Boiled down, the movie is this: a millionaire anonymously sponsors an orphan and eventually falls in love with her.  And everything is uncomfortably stretched to fill the monstrous length of CinemaScope.  I think we’re done here.

But we’ll continue anyway, because despite my earlier sarcasm, it’s a visually striking movie with a wonderful cast, and I do enjoy the trunks, the roommates, and the dancing.

Daddy Long Legs is based on a 1912 novel written by Mark Twain’s grandniece, Jean Webster. This screenplay was adapted by Henry and Phoebe Ephron, who also penned Desk Set.

This version was its fourth movie adaptation: Mary Pickford played the orphan in 1919, Janet Gaynor took the role in 1931, and Shirley Temple played the little sister of the orphan (Rochelle Hudson) in 1935’s Curly Top.  That’s the film that gave us “Animal Crackers in My Soup” and this adorable tapping-on-top-of-the-piano-number.

Twenty years later, Fred Astaire was offered the role of the wealthy benefactor opposite Mitzi Gaynor, whom you might know from a little movie called South Pacific (1958).

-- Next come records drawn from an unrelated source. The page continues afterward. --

Gluconeogenesis in Saccharomyces eubayanus
Subsystem of ecModel_batch_curated (Yeast-Species-GEMs, ec_Saccharomyces_eubayanus_GEM), a genome-scale metabolic model of Saccharomyces eubayanus. It holds 133 reactions and 50 genes.

1. 3-methyl-2-oxobutanoate decarboxylase (r_0062), EC 4.1.1.-, 4.1.1.1, 4.1.1.43, 4.1.1.74
   3-methyl-2-oxobutanoate + H+ => CO2 + isobutyraldehyde  (cytoplasm)
   Genes: A0A0L8RLH3_SACEU or A0A0L8RJ93_SACEU or A0A0L8RJ93_SACEU or A0A0L8RJ93_SACEU

2. aldehyde dehydrogenase (isobutyl alcohol, NADP) (r_0184), EC 1.1.1.2
   H+ + isobutyraldehyde + NADPH => isobutanol + NADP(+)  (cytoplasm)
   Genes: A0A0L8RDZ0_SACEU

3. aldehyde dehydrogenase (acetaldehyde, NADP) (r_0173), EC 1.2.1.4
   acetaldehyde + H2O + NADP(+) => acetate + 2 H+ + NADPH  (cytoplasm)
   Genes: A0A0L8R9Z8_SACEU or A0A0L8RBL6_SACEU or A0A0L8RKK9_SACEU

4. acetyl-CoA synthetase (arm) (arm_r_0112)
   acetate + ATP + CoA => pmet_r_0112  (cytoplasm)
   Genes: A0A0L8RQA0_SACEU or A0A0L8RF76_SACEU

5. acetyl-CoA synthetase (No1) (r_0112No1)
   pmet_r_0112 + 4.1708e-06 prot_A0A0L8RQA0 => acetyl-CoA + AMP + diphosphate  (cytoplasm)
   Genes: A0A0L8RQA0_SACEU

6. acetyl-CoA synthetase (No2) (r_0112No2)
   pmet_r_0112 + 4.1708e-06 prot_A0A0L8RF76 => acetyl-CoA + AMP + diphosphate  (cytoplasm)
   Genes: A0A0L8RF76_SACEU

7. aldehyde dehydrogenase (indole-3-acetaldehyde, NADP) (r_0177), EC 1.2.1.4
   H2O + indol-3-ylacetaldehyde + NADP(+) => 2 H+ + indole-3-acetate + NADPH  (cytoplasm)
   Genes: A0A0L8R9Z8_SACEU or A0A0L8RBL6_SACEU or A0A0L8RKK9_SACEU

8. aldehyde dehydrogenase (isobutyl alcohol, NAD) (arm) (arm_r_0182)
   H+ + isobutyraldehyde + NADH => pmet_r_0182  (cytoplasm)
   Genes: A0A0L8RHR5_SACEU or A0A0L8RL32_SACEU or A0A0L8RHR5_SACEU or A0A0L8RMS4_SACEU or A0A0L8RDA2_SACEU

9. aldehyde dehydrogenase (isobutyl alcohol, NAD) (No1) (r_0182No1)
   8.0515e-06 prot_A0A0L8RHR5 + pmet_r_0182 => isobutanol + NAD  (cytoplasm)
   Genes: A0A0L8RHR5_SACEU

10. aldehyde dehydrogenase (isobutyl alcohol, NAD) (No2) (r_0182No2)
   8.0515e-06 prot_A0A0L8RL32 + pmet_r_0182 => isobutanol + NAD  (cytoplasm)
   Genes: A0A0L8RL32_SACEU

11. aldehyde dehydrogenase (isobutyl alcohol, NAD) (No3) (r_0182No3)
   8.0515e-06 prot_A0A0L8RMS4 + pmet_r_0182 => isobutanol + NAD  (cytoplasm)
   Genes: A0A0L8RHR5_SACEU

12. aldehyde dehydrogenase (isobutyl alcohol, NAD) (No4) (r_0182No4)
   8.0515e-06 prot_A0A0L8RDA2 + pmet_r_0182 => isobutanol + NAD  (cytoplasm)
   Genes: A0A0L8RMS4_SACEU

13. 3-methyl-2-oxopentanoate decarboxylase (r_0064), EC 4.1.1.-, 4.1.1.1, 4.1.1.43, 4.1.1.74
   (S)-3-methyl-2-oxopentanoate + H+ => 2-methylbutanal + CO2  (cytoplasm)
   Genes: A0A0L8RLH3_SACEU or A0A0L8RJ93_SACEU or A0A0L8RJ93_SACEU or A0A0L8RJ93_SACEU

14. aldehyde dehydrogenase (2-methylbutanol, NADP) (r_0168), EC 1.1.1.-, 1.1.1.2
   2-methylbutanal + H+ + NADPH => 2-methylbutanol + NADP(+)  (cytoplasm)
   Genes: A0A0L8RBP2_SACEU or Saccharomyces_eubayanus@Seq_3527 or A0A0L8RDZ0_SACEU

15. aldehyde dehydrogenase (2-methylbutanol, NAD) (arm) (arm_r_0166)
   2-methylbutanal + H+ + NADH => pmet_r_0166  (cytoplasm)
   Genes: A0A0L8RHR5_SACEU or A0A0L8RL32_SACEU or A0A0L8RHR5_SACEU or A0A0L8RMS4_SACEU or A0A0L8RDA2_SACEU

16. aldehyde dehydrogenase (2-methylbutanol, NAD) (No1) (r_0166No1)
   pmet_r_0166 + 8.0515e-06 prot_A0A0L8RHR5 => 2-methylbutanol + NAD  (cytoplasm)
   Genes: A0A0L8RHR5_SACEU

17. aldehyde dehydrogenase (2-methylbutanol, NAD) (No2) (r_0166No2)
   pmet_r_0166 + 8.0515e-06 prot_A0A0L8RL32 => 2-methylbutanol + NAD  (cytoplasm)
   Genes: A0A0L8RL32_SACEU

18. aldehyde dehydrogenase (2-methylbutanol, NAD) (No3) (r_0166No3)
   pmet_r_0166 + 8.0515e-06 prot_A0A0L8RMS4 => 2-methylbutanol + NAD  (cytoplasm)
   Genes: A0A0L8RHR5_SACEU

19. aldehyde dehydrogenase (2-methylbutanol, NAD) (No4) (r_0166No4)
   pmet_r_0166 + 8.0515e-06 prot_A0A0L8RDA2 => 2-methylbutanol + NAD  (cytoplasm)
   Genes: A0A0L8RMS4_SACEU

20. 4-methyl-2-oxopentanoate decarboxylase (r_0072), EC 4.1.1.-
   4-methyl-2-oxopentanoate + H+ => 3-methylbutanal + CO2  (cytoplasm)
   Genes: A0A0L8RLH3_SACEU or A0A0L8RJ93_SACEU or A0A0L8RJ93_SACEU or A0A0L8RJ93_SACEU

21. aldehyde dehydrogenase (isoamyl alcohol, NADP) (r_0181), EC 1.1.1.2
   3-methylbutanal + H+ + NADPH => isoamylol + NADP(+)  (cytoplasm)
   Genes: A0A0L8RDZ0_SACEU

22. aldehyde dehydrogenase (isoamyl alcohol, NAD) (arm) (arm_r_0179)
   3-methylbutanal + H+ + NADH => pmet_r_0179  (cytoplasm)
   Genes: A0A0L8RHR5_SACEU or A0A0L8RL32_SACEU or A0A0L8RHR5_SACEU or A0A0L8RMS4_SACEU or A0A0L8RDA2_SACEU

23. aldehyde dehydrogenase (isoamyl alcohol, NAD) (No1) (r_0179No1)
   8.0515e-06 prot_A0A0L8RHR5 + pmet_r_0179 => isoamylol + NAD  (cytoplasm)
   Genes: A0A0L8RHR5_SACEU

24. aldehyde dehydrogenase (isoamyl alcohol, NAD) (No2) (r_0179No2)
   8.0515e-06 prot_A0A0L8RL32 + pmet_r_0179 => isoamylol + NAD  (cytoplasm)
   Genes: A0A0L8RL32_SACEU

25. aldehyde dehydrogenase (isoamyl alcohol, NAD) (No3) (r_0179No3)
   8.0515e-06 prot_A0A0L8RMS4 + pmet_r_0179 => isoamylol + NAD  (cytoplasm)
   Genes: A0A0L8RHR5_SACEU

26. aldehyde dehydrogenase (isoamyl alcohol, NAD) (No4) (r_0179No4)
   8.0515e-06 prot_A0A0L8RDA2 + pmet_r_0179 => isoamylol + NAD  (cytoplasm)
   Genes: A0A0L8RMS4_SACEU

27. mitochondrial alcohol dehydrogenase (r_0165), EC 1.1.1.1
   acetaldehyde + H+ + NADH => ethanol + NAD  (mitochondrion)
   Genes: A0A0L8RHR5_SACEU or A0A0L8RHR5_SACEU or A0A0L8RMS4_SACEU or A0A0L8RDA2_SACEU or A0A0L8RKY0_SACEU

28. aldehyde dehydrogenase (2-methylbutanol, NAD) (r_0167), EC 1.1.1.1
   2-methylbutanal + H+ + NADH => 2-methylbutanol + NAD  (mitochondrion)
   Genes: A0A0L8RHR5_SACEU or A0A0L8RHR5_SACEU or A0A0L8RMS4_SACEU or A0A0L8RDA2_SACEU or A0A0L8RKY0_SACEU

29. aldehyde dehydrogenase (2-phenylethanol, NAD) (r_0170), EC 1.1.1.1
   H+ + NADH + phenylacetaldehyde => 2-phenylethanol + NAD  (mitochondrion)
   Genes: A0A0L8RHR5_SACEU or A0A0L8RHR5_SACEU or A0A0L8RMS4_SACEU or A0A0L8RDA2_SACEU or A0A0L8RKY0_SACEU

30. aldehyde dehydrogenase (2-phenylethanol, NADP) (r_0171), EC 1.1.1.2
   H+ + NADPH + phenylacetaldehyde => 2-phenylethanol + NADP(+)  (cytoplasm)
   Genes: A0A0L8RDZ0_SACEU

31. aldehyde dehydrogenase (3-aminopropanal, NAD) (r_0172), EC 1.2.1.3
   3-aminopropanal + H2O + NAD => beta-alanine + 2 H+ + NADH  (cytoplasm)
   Genes: A0A0L8RDC9_SACEU or A0A0L8RDI5_SACEU

32. aldehyde dehydrogenase (acetylaldehyde, NAD) (r_0174), EC 1.2.1.5
   acetaldehyde + H2O + NAD => acetate + 2 H+ + NADH  (mitochondrion)
   Genes: A0A0L8R9Z8_SACEU or A0A0L8RBL6_SACEU or A0A0L8RKK9_SACEU

33. acetyl-CoA synthetase (arm) (arm_r_0113)
   acetate + ATP + CoA => pmet_r_0113  (mitochondrion)
   Genes: A0A0L8RQA0_SACEU or A0A0L8RF76_SACEU

34. acetyl-CoA synthetase (No1) (r_0113No1)
   4.1708e-06 prot_A0A0L8RQA0 [cytoplasm] + pmet_r_0113 [mitochondrion] => acetyl-CoA [mitochondrion] + AMP [mitochondrion] + diphosphate [mitochondrion]
   Genes: A0A0L8RQA0_SACEU

35. acetyl-CoA synthetase (No2) (r_0113No2)
   4.1708e-06 prot_A0A0L8RF76 [cytoplasm] + pmet_r_0113 [mitochondrion] => acetyl-CoA [mitochondrion] + AMP [mitochondrion] + diphosphate [mitochondrion]
   Genes: A0A0L8RF76_SACEU

36. aldehyde dehydrogenase (acetylaldehyde, NADP) (r_0175), EC 1.2.1.5
   acetaldehyde + H2O + NADP(+) => acetate + 2 H+ + NADPH  (mitochondrion)
   Genes: A0A0L8R9Z8_SACEU or A0A0L8RBL6_SACEU or A0A0L8RKK9_SACEU

37. aldehyde dehydrogenase (indole-3-acetaldehyde, NAD) (r_0176), EC 1.2.1.5
   H2O + indol-3-ylacetaldehyde + NAD => 2 H+ + indole-3-acetate + NADH  (mitochondrion)
   Genes: A0A0L8R9Z8_SACEU or A0A0L8RBL6_SACEU or A0A0L8RKK9_SACEU

38. aldehyde dehydrogenase (indole-3-acetaldehyde, NADP) (r_0178), EC 1.2.1.5
   H2O + indol-3-ylacetaldehyde + NADP(+) => 2 H+ + indole-3-acetate + NADPH  (mitochondrion)
   Genes: A0A0L8R9Z8_SACEU or A0A0L8RBL6_SACEU or A0A0L8RKK9_SACEU

39. aldehyde dehydrogenase (isoamyl alcohol, NAD) (r_0180), EC 1.1.1.1
   3-methylbutanal + H+ + NADH => isoamylol + NAD  (mitochondrion)
   Genes: A0A0L8RHR5_SACEU or A0A0L8RHR5_SACEU or A0A0L8RMS4_SACEU or A0A0L8RDA2_SACEU or A0A0L8RKY0_SACEU

40. aldehyde dehydrogenase (isobutyl alcohol, NAD) (r_0183), EC 1.1.1.1
   H+ + isobutyraldehyde + NADH => isobutanol + NAD  (mitochondrion)
   Genes: A0A0L8RHR5_SACEU or A0A0L8RHR5_SACEU or A0A0L8RMS4_SACEU or A0A0L8RDA2_SACEU or A0A0L8RKY0_SACEU

41. aldehyde dehydrogenase (phenylacetaldehyde, NAD) (r_0185), EC 1.2.1.3
   H2O + NAD + phenylacetaldehyde => 2 H+ + NADH + phenylacetic acid  (cytoplasm)
   Genes: A0A0L8RDI5_SACEU

42. aldehyde dehydrogenase (tryptophol, NAD) (r_0187), EC 1.1.1.1
   H+ + indol-3-ylacetaldehyde + NADH => NAD + tryptophol  (mitochondrion)
   Genes: A0A0L8RHR5_SACEU or A0A0L8RHR5_SACEU or A0A0L8RMS4_SACEU or A0A0L8RDA2_SACEU or A0A0L8RKY0_SACEU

Fox wanted to film it in CinemaScope, a first for Astaire.  Look how wide the image is!  For a more detailed discussion of CinemaScope and ratios, check out this great website.

Daddy Long Legs cinemascope

Astaire liked the script, especially because it treated his relatively advanced age (he was 56) as a plot point instead of just pairing him with a 20-year-old ingenue and asking the audience to go with it.  He was intrigued by the idea of choreographing for CinemaScope, too, but he wasn’t thrilled with Mitzi Gaynor.

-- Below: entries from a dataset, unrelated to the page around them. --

Organism: Aquilegia oxysepala
Source: MapMan bin assignment (PLAZA 5.0)

Genes assigned to this bin (1):
- Aqoxy5G01043

MapMan bin: RNA processing > organelle machinery > post-transcriptional gene expression regulation > plastidial mRNA processing factor (CRP1)
Identifier: 16.11.5.2
Parent terms: is a RNA processing > organelle machinery > post-transcriptional gene expression regulation
Hhipl2
Organism: Rattus norvegicus (translated from human by orthology)
Evidence: text mining, prediction, high-throughput screens or automatic expansion of pathway diagrams; not curated as such by hand
Identifier: D4A700

Text-mined or predicted regulation:
Transcription factors without a cited paper, each regulates transcription of Hhipl2: A0A8I5ZMQ8, Tfap2c, Zfp263 [PAZAR, DoRothEA confidence D]
A KEGG organism pathway
Organism: Aeromonas bestiarum (Prokaryotes > Bacteria > other Gammaproteobacteria > Aeromonas)

Reactions
* 2-Oxo-2,3-dihydrofuran-5-acetate => 3-Oxoadipate. 2-Oxo-2,3-dihydrofuran-5-acetate + H2O <=> 3-Oxoadipate (R02991, EC 3.1.1.24). Catalysed by 3-oxoadipate enol-lactonase: IU367_13980.
* Cyclohexane-1-carboxylate => trans-4-Hydroxycyclohexanecarboxylate. Cyclohexane-1-carboxylate + 2 Reduced ferredoxin + Oxygen + 2 H+ <=> trans-4-Hydroxycyclohexanecarboxylate + 2 Oxidized ferredoxin + H2O (R13327, EC 1.14.15.40). Catalysed by ferredoxin, 2Fe-2S: fdx (IU367_13140).
* 3-Oxoadipyl-CoA => Succinyl-CoA + Acetyl-CoA. Succinyl-CoA + Acetyl-CoA <=> CoA + 3-Oxoadipyl-CoA (R00829, EC 2.3.1.16). Catalysed by acetyl-CoA acyltransferase: fadI (IU367_11505), fadA (IU367_21305).
* 3-Hydroxypimeloyl-CoA => 3-Oxopimeloyl-CoA. 3-Hydroxypimeloyl-CoA + NAD+ <=> 3-Oxopimeloyl-CoA + NADH + H+ (R05305, EC 1.1.1.35). Catalysed by 3-hydroxyacyl-CoA dehydrogenase / enoyl-CoA hydratase / 3-hydroxybutyryl-CoA epimerase: fadJ (IU367_11500); 3-hydroxyacyl-CoA dehydrogenase / enoyl-CoA hydratase / 3-hydroxybutyryl-CoA epimerase / enoyl-CoA isomerase: fadB (IU367_21300).
* 3-Oxopimeloyl-CoA => Glutaryl-CoA. 3-Oxopimeloyl-CoA + CoA <=> Glutaryl-CoA + Acetyl-CoA (R05586, EC 2.3.1.16). Catalysed by acetyl-CoA acyltransferase: fadI, fadA.
* Crotonoyl-CoA => (S)-3-Hydroxybutanoyl-CoA. (S)-3-Hydroxybutanoyl-CoA <=> Crotonoyl-CoA + H2O (R03026, EC 4.2.1.17). Catalysed by 3-hydroxyacyl-CoA dehydrogenase / enoyl-CoA hydratase / 3-hydroxybutyryl-CoA epimerase: fadJ; 3-hydroxyacyl-CoA dehydrogenase / enoyl-CoA hydratase / 3-hydroxybutyryl-CoA epimerase / enoyl-CoA isomerase: fadB.
* Acetoacetyl-CoA => Acetyl-CoA. 2 Acetyl-CoA <=> CoA + Acetoacetyl-CoA (R00238, EC 2.3.1.16, 2.3.1.9). Catalysed by acetyl-CoA C-acetyltransferase: IU367_11565; acetyl-CoA acyltransferase: fadI, fadA.

This pathway is Benzoate degradation - Aeromonas bestiarum.
KEGG pathway abes00362
Class: Metabolism > Xenobiotics biodegradation and metabolism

He really wanted to work with Leslie Caron, having been very impressed with her previous work, especially An American in Paris (1951).  So he asked for Caron, and the script was tweaked to account for her French accent; now Astaire discovers her while on a visit to France…

Daddy Long Legs title

French stuff was all the rage, and Daddy Long Legs happened to be the first of three Astaire “French” musicals.  Funny Face (1957) sends fashion photographer Astaire and novice model/philosopher Audrey Hepburn to Paris for shoots and shows.

Silk Stockings (1957), a re-make of Ninotchka (1939), sees Cyd Charisse as the straitlaced Soviet sent to corral four of her comrades who have become corrupted by and in Paris.  Astaire is the American film producer who gradually shows Charisse what she’s been missing.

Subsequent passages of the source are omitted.